Ein weiterer Punkt in dem von der Innung vorgelegten Katalog ist eine anteilige Verrechnung von bis zu zehn Krankheitstagen mit Urlaub. Doch laut Grundner hat auch hier die Gewerkschaft die Forderung der Innung falsch dargelegt: "Es muss zwischen gesetzlichem und tariflichem Urlaub unterschieden werden, wobei der tarifliche eine freiwillige Zugabe bedeutet. Und nur dieser, nicht der gesetzliche Urlaub, würde mit den Krankheitstagen verrechnet. Zudem ist die Regelung nur für lange Krankheitsfälle gedacht."

Abgesehen von diesen Unstimmigkeiten ist für Klaus Binnig, Gewerkschaftssekretär der NGG für die Region Rosenheim-Oberbayern, die unangekündigte Kündigung des Tarifvertrags seitens der Innung ein Problem. "Dass bei Tarifverhandlungen die Vorstellungen von Arbeitgeber und Gewerkschaft zunächst auseinander gehen, ist nichts neues. Dass aber die Innung ohne vorherige Aufnahme von Verhandlungen den Vertrag einfach kündigt, ist ziemlich dreist", sagt Binnig. "Damit hat uns die Innung im Endeffekt den Fehdehandschuh hingeworfen." Diese Fehde kommt allerdings zu einer Unzeit, denn der Fachkräftemangel im Handwerk betrifft auch die Bäcker.

"Wir haben ohnehin große Probleme, gelerntes Personal zu bekommen", erzählt eine Bäckerfachverkäuferin, die in einem Freisinger Familienbetrieb arbeitet. "Die meisten, die wir neu einstellen, sind ungelernte Aushilfen. Falls die von der Bäcker-Innung vorgelegten Regelungen eintreten sollten, würden wahrscheinlich noch nicht mal mehr diese Leute bei uns arbeiten", klagt die Filialleiterin weiter. Dennoch sei sie zuversichtlich, dass ihr Chef bei dem "Horror-Katalog" nicht mitziehen werde: "Ich bin jetzt schon seit 33 Jahren im Unternehmen und sehr zufrieden mit meinem Arbeitgeber."

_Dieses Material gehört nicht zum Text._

Column: 42003_2024_6143_MOESM5_ESM.xlsx-LGMD_R12-genes
Genes (1091): AAMDC, ABCB4, ABHD11, ABHD18, ABR, ABRA, ACADM, ACADSB, ACAT1, ACE, ACHE, ACLY, ACOT11, ACOX2, ACSS2, ACTA1, ACTA2, ACTN2, ACTN3, ACTN4, ADAM19, ADAM22, ADAM23, ADAMTS17, ADAMTSL2, ADAMTSL3, ADAMTSL4, ADAMTSL5, ADCY1, ADCY2, ADH1B, ADHFE1, ADPGK, ADSS1, AEN, AFF3, AGL, AGMAT, AGPAT2, AGTR1, AIF1, AIFM2, AIG1, AKAP1, AKNA, AKR1C1, AKR1C3, ALDH1A1, ALDH2, ALDH5A1, ALDH6A1, ALDH7A1, ALDOA, ALKBH5, ALKBH7, ALPK2, AMOT, AMPD1, ANGPT1, ANK1, ANKH, ANKMY2, ANKRD33B, ANKRD39, ANKRD46, ANKRD9, ANO5, ANP32B, ANPEP, ANTXR2, ANXA2, ANXA3, AOC3, AOPEP, AOX1, AP5B1, APBA1, APCDD1, APLNR, APMAP, APOBEC2, APOD, APOO, AQP7, ARB2A, ARHGAP1, ARHGAP18, ARHGAP29, ARHGAP30, ARHGAP9, ARHGEF4, ARHGEF6, ARID5B, ARL2BP, ARRB2, ARRDC2, ARVCF, ASB14, ASB15, ASPA, ASPN, ASPNAT, ATAD2, ATP1A1, ATP1B4, ATP2A1, ATP2A2, ATP2B2, ATP5F1A, ATP5F1B, ATP5F1C, ATP5F1D, ATP5IF1, ATP5MC1, ATP5MC3, ATP5ME, ATP5MG, ATP5MJ, ATP5PB, ATP5PD, ATP5PF, ATP5PO, ATP8A1, ATP8B1, ATPAF1, AURKA, AZIN2, BANF1, BAZ1A, BCAM, BCAT1, BCL6B, BCR, BHLHE41, BICD1, BID, BIN2, BIN3, BMAL1, BMP1, BMP6, BNIP3L, BOLA3, BPHL, BRMS1, BTBD6, BTG2, BZW2, C10orf71, C15orf61, C1QA, C1QB, C1QC, C1R, C1S, C1orf198, C3orf18, CA3, CACNA1S, CACNA2D3, CALHM5, CALM3, CALML6, CAMK2A, CAMK2B, CAMK2G, CAPN3, CAPN5, CARD6, CARNS1, CASQ1, CASQ2, CAV1, CAV2, CAV3, CAVIN4, CBFA2T3, CC2D2A, CCDC106, CCDC137, CCDC141, CCDC69, CCDC80, CCN2, CCND1, CCND3, CD163, CD248, CD302, CD36, CD63, CDC25B, CDH13, CDH5, CDK18, CDK9, CDKN1A, CDKN2C, CDNF, CELF2, CEP85, CERCAM, CFAP46, CFAP58, CFD, CFL2, CHCHD10, CHLSN, CHPF, CHRNA1, CIROZ, CISD1, CITED4, CKB, CKM, CKMT2, CLASP2, CLCN1, CLCN5, CLEC3B, CLIC5, CLMP, CLYBL, CMBL, CMSS1, CNKSR1, CNN1, CNNM4, CNOT12, CNPY3, CNTFR, COL11A2, COL15A1, COL1A2, COL21A1, COL4A5, COL4A6, COL6A1, COLGALT2, COQ10A, COQ6, COQ7, COX4I1, COX5A, COX5B, COX6B1, COX6C, COX7A1, COX7B, COX7C, COX8A, COXFA4, CPAMD8, CPE, CPEB3, CPED1, CPM, CPTP, CRAT, CREB5, CRY2, CRYAB, CS, CSPG4, CSRP1, CSRP3, CST3, CTC1, CTDNEP1, CTNNA3, CTNNBIP1, CTSD, CTSH, CTSK, CTSS, CX3CL1, CXCL12, CYB5R5, CYBA, CYBC1, CYC1, CYCS, CYLD, CYP4B1, CYP4V2, CYP4X1, DBI, DBP, DCLRE1C, DCUN1D2, DDX39A, DECR1, DENND1B, DENND2A, DENND3, DEPP1, DGLUCY, DHRS7, DHRS7C, DIXDC1, DLAT, DLD, DMRT2, DMTN, DNAJA4, DNAJC1, DNAJC4, DOCK11, DOCK2, DOCK4, DOK5, DOP1B, DPF3, DPP9, DPT, DPYSL3, DRAM1, DSEL, DTNA, DUSP10, DUSP26, DUSP28, DYNC2H1, DYNC2I2, DYNLL2, DYRK1B, ECH1, ECHDC2, ECHS1, ECI1, ECI2, ECRG4, EDNRB, EFEMP2, EFR3B, EHBP1, EMC10, EMCN, EMILIN2, EML1, EML3, EMP1, EN1, ENDOD1, ENDOG, ENGASE, ENO3, EPDR1, EPHX2, ERICH1, ERRFI1, ESR1, ESRRG, ETFB, ETFDH, EVC2, EVL, EXOC6, EXT1, EXTL1, EYA1, EZR, F10, F13A1, FAAH, FABP4, FADS1, FADS2, FAM149A, FAM162A, FAM217B, FAM220A, FAM78A, FASN, FASTK, FBLN2, FBP2, FBXL22, FBXO3, FBXO32, FBXO40, FGD2, FH, FHL1, FHL2, FHOD1, FHOD3, FILIP1L, FITM1, FKBP3, FKBP5, FLNB, FLRT2, FN1, FN3K, FNDC5, FRAS1, FREM2, FRY, FRZB, FSD2, FXYD1, FYB1, FYCO1, G0S2, GAB1, GADD45A, GALNT15, GALNT16, GAPDH, GAREM2, GAS2, GAS7, GATM, GBP2, GGT5, GLRX, GLRX5, GLT1D1, GNAO1, GNG11, GNG7, GOT1, GOT2, GPD1L, GPI, GPR146, GPRASP2, GPT, GPT2, GPX3, GREB1L, GRIP2, GSTA4, GSTK1, GSTM2, GSTM4, GYPC, GYS1, H2BC12, HACD2, HADH, HCFC1R1, HCLS1, HDAC9, HERC1, HHATL, HIBADH, HIBCH, HIC1, HLTF, HMCN2, HMGCL, HMOX1, HOMER2, HOOK2, HSD17B11, HSDL2, HSPA1A, HSPA1B, HSPA2, HSPB6, HYAL1, IBTK, IDH2, IDI2, IFIT1, IGDCC4, IGF1, IGF2, IGFBP3, IGFBP7, IKZF1, IKZF2, IL11RA, IL16, IL17D, IL6R, INMT, IRAK1, IRAK4, IRF2BP2, IRS1, ISLR, ITGAM, ITGB1BP2, ITGB2, ITGB5, ITGB6, ITM2A, ITPK1, IVD, JAK2, JPH2, JUND, KALRN, KATNIP, KAZALD1, KBTBD12, KCNA5, KCNA7, KCND3, KCNJ12, KCNT1, KIF2A, KIF3B, KITLG, KLF12, KLF4, KLF5, KLHDC3, KLHL13, KLHL31, KLHL33, L2HGDH, LACC1, LAMB3, LAPTM4B, LAPTM5, LCP1, LDAF1, LDB3, LDHB, LDHD, LDLR, LDLRAD3, LGALS1, LGALSL, LGMN, LGR5, LIAS, LIMK1, LMCD1, LMOD1, LMOD2, LMOD3, LONRF2, LONRF3, LOXL2, LPL, LRP3, LRRC2, LRRC20, LRRC38, LRRC39, LSP1, LTBP4, LTBR, LUM, LYPLAL1, LYRM7, LYVE1, LYZ, MACROD1, MAGED1, MAGI1, MAMLD1, MAMSTR, MAN1A1, MAN1C1, MAN2B1, MAOB, MAP2K3, MAP2K6, MAP3K14, MAP3K6, MASP1, MB, MBNL3, MBOAT2, MBP, MCRIP2, MCU, MDFIC, MDH1, MDH2, MEF2C, MEOX1, MFAP3L, MFAP4, MFN2, MGST1, MGST3, MICAL3, MIEF2, MIMS1, MLLT3, MMP14, MMP15, MMP2, MN1, MPC1, MPP7, MPPED2, MRC2, MRPL16, MRPL41, MRPS7, MRS2, MS4A6A, MS4A7, MSR1, MSRB3, MSS51, MTFR1L, MX1, MYADM, MYBPC1, MYH10, MYH11, MYH2, MYH7, MYH7B, MYL1, MYL11, MYL12A, MYL2, MYL3, MYL6B, MYL9, MYLK2, MYLK3, MYO1F, MYOC, MYOM1, MYOM2, MYOT, MYOZ1, MYOZ2, MYOZ3, MZT2B, NABP1, NAGLU, NCKAP1L, NCOA7, NDUFA1, NDUFA10, NDUFA13, NDUFA3, NDUFA5, NDUFA8, NDUFA9, NDUFAB1, NDUFB1, NDUFB10, NDUFB2, NDUFB3, NDUFB4, NDUFB7, NDUFB8, NDUFC1, NDUFS1, NDUFS2, NDUFS4, NDUFS6, NDUFS7, NDUFS8, NDUFV1, NEB, NEK10, NEURL1, NFIX, NID1, NINL, NIPAL3, NIPSNAP2, NIPSNAP3B, NKAIN1, NKAIN2, NLGN2, NLRX1, NME4, NMRK2, NNMT, NNT, NOS1, NOSIP, NPHP1, NR3C2, NR4A1, NR4A3, NRAP, NREP, NRP1, NT5C2, NTN4, NUDT6, NUDT8, NUPR1, NXPE3, ODF2, OLFML1, OLFML2A, OLFML2B, OS9, OSBPL8, OSGIN2, OTUD1, OXNAD1, P2RY1, PABPC1, PAIP2B, PANX1, PARVG, PATJ, PBX3, PCBD2, PCCB, PCDH12, PCOLCE, PCSK6, PCYOX1, PDE3A, PDE3B, PDE4A, PDE4B, PDE4DIP, PDGFB, PDHA1, PDHB, PDK2, PDLIM2, PDLIM5, PDP1, PEBP1, PERM1, PFKFB1, PFKP, PFN1, PGD, PHF14, PHKG1, PHLDA1, PHYH, PI16, PIK3C2B, PIK3R5, PIP4K2A, PKIA, PKM, PLA2G12A, PLAC9, PLCB1, PLCD3, PLCL1, PLEKHM1, PLEKHO1, PLIN1, PLN, PLPP7, PLS3, PLTP, PLXNA4, PLXNC1, PMEPA1, PMF1, PMVK, PNMA1, PNPLA4, POSTN, PPARG, PPARGC1A, PPDPF, PPDPFL, PPL, PPM1J, PPM1K, PPP1R14A, PPP1R16A, PPP1R1A, PPP1R3A, PPP1R3B, PPP1R3C, PPP2R3A, PPP3CB, PRDX2, PRELP, PRICKLE1, PRKAR1B, PRKAR2B, PRKCD, PRKCQ, PRKG1, PROSER3, PROX1, PRRG1, PRSS23, PRUNE2, PSMB10, PSTPIP2, PTCD3, PTER, PTGER4, PTGR2, PTP4A3, PTPA, PUM3, PYGL, PYGM, PYROXD2, QDPR, QKI, RAB10, RAB8B, RAPGEF3, RAPH1, RASD2, RASGRP3, RASIP1, RASL12, RASSF3, RASSF9, RAVER2, RBFOX2, RBL1, RBM20, RBM24, RCAN2, RCSD1, RDH13, REEP1, REEP2, RELB, REPS2, RETREG2, RFTN1, RFX2, RGS3, RHOB, RHOG, RILP, RITA1, RNF144B, RNF150, RNF213, RNF34, ROGDI, RPGR, RPL3, RPL3L, RSPO3, RTL8C, RTN2, RTN4, RUNX1, RUNX2, RXRG, RYR3, S100A13, SAMD14, SAMD4A, SAMHD1, SAMM50, SAT1, SATB1, SATB2, SBK1, SCAMP2, SCARA3, SCD, SCN2B, SCN4B, SCP2, SCRN3, SCUBE2, SDHA, SDHB, SDHC, SDHD, SEC14L5, SEC31B, SELENOM, SELENOW, SEMA3B, SEMA3C, SEMA5A, SEMA6C, SEMA6D, SERPINB9, SERPING1, SFT2D2, SGCG, SH3BGR, SH3BP5, SH3KBP1, SH3PXD2B, SHMT1, SIRPA, SIRT2, SIRT3, SIRT5, SIRT7, SKA2, SLC16A1, SLC16A10, SLC16A7, SLC19A2, SLC1A5, SLC20A2, SLC25A1, SLC25A11, SLC25A12, SLC25A25, SLC25A30, SLC25A34, SLC25A36, SLC25A4, SLC25A40, SLC29A1, SLC2A11, SLC2A12, SLC2A4RG, SLC2A5, SLC36A2, SLC38A1, SLC38A10, SLC39A11, SLC41A1, SLC4A4, SLC4A7, SLC7A6, SLC8A1, SLC9A1, SLCO5A1, SLFN5, SLIT3, SLN, SMAD7, SMAP2, SMCO1, SMIM30, SMPDL3A, SMPX, SMTN, SMTNL1, SMYD1, SNRNP25, SOAT1, SOD2, SOX12, SOX9, SPAG7, SPATA6, SPI1, SPON2, SRGAP3, SRPK3, SRPX2, SSC5D, SSX2IP, ST3GAL3, ST3GAL6, STAT5A, STK17B, STOX2, STX2, SUCLA2, SUCLG1, SULF1, SUOX, SYK, SYN2, SYNM, SYNPO, SYNPO2L, SYTL2, SYTL4, TAGLN, TANC2, TAP1, TBC1D16, TC2N, TCAP, TCEA3, TECR, TENM1, TENM3, TENT5C, TEPSIN, TET1, TFPI, TGFB2, TGFBR2, TGFBR3, TGIF1, THBD, THSD4, TIMP4, TKT, TLCD2, TLE2, TLE5, TM4SF1, TMEM106A, TMEM108, TMEM131L, TMEM143, TMEM182, TMEM38A, TMEM43, TMEM52, TMEM70, TMTC4, TNC, TNFRSF19, TNFRSF1A, TNNC1, TNNC2, TNNI1, TNNI2, TNNT1, TNNT3, TOB1, TOMM40L, TOP1MT, TP53, TP53INP2, TPI1, TPM1, TPM2, TPM3, TPM4, TPPP3, TRAK1, TRIB1, TRIM56, TRIM63, TRIM69, TRIM7, TSKU, TSPAN33, TSPOAP1, TSPYL1, TSPYL2, TSPYL5, TTC3, TUBA1A, TUBA1B, TUBA1C, TWF2, TXLNB, TXN2, UBB, UBE2D4, UCKL1, ULK4, UNC93B1, UPF3B, UQCC5, UQCR10, UQCR11, UQCRB, UQCRC1, UQCRC2, UQCRFS1, UQCRHL, USP2, USP3, USP6, USP6NL, VASH1, VDAC1, VDAC3, VEGFA, VEGFB, VGLL2, VIPR2, VMP1, VSIG10, VSIG4, VWA7, VWA8, WDR62, WIPF3, WNT11, WSCD1, XIRP1, XPO4, ZBTB7B, ZDHHC11B, ZNF217, ZNF331, ZNF423, ZNF460, ZNF519, ZNF575, ZNF710, ZNF765, ZNF853, ZSCAN31, ZSWIM4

Die Regelung einer Umverteilung des Urlaubsgeldes auf die tarifliche Altersvorsorge sei in ihrem Betrieb bereits seit Jahren der Fall. "Das war für mich aber noch nie ein Problem. Ich finde es sogar sehr gut", sagt die 61-Jährige. Die Kürzung der Urlaubstage bei einer längeren Krankheit sieht sie dagegen kritisch. "Die Arbeit ist sowieso sehr hart, und dann noch weniger Urlaub - das wäre schlimm", sagt sie.

Klaus Binnig von der NGG ist vor den Verhandlungen Ende September sicher: "Würden wir die Arbeitsbedingungen im Bäckereigewerbe verbessern, würde der Fachkräftemangel sicherlich zurückgehen. Mit den aktuellen Forderungen der Innung würde aber eher das Gegenteil erreicht werden."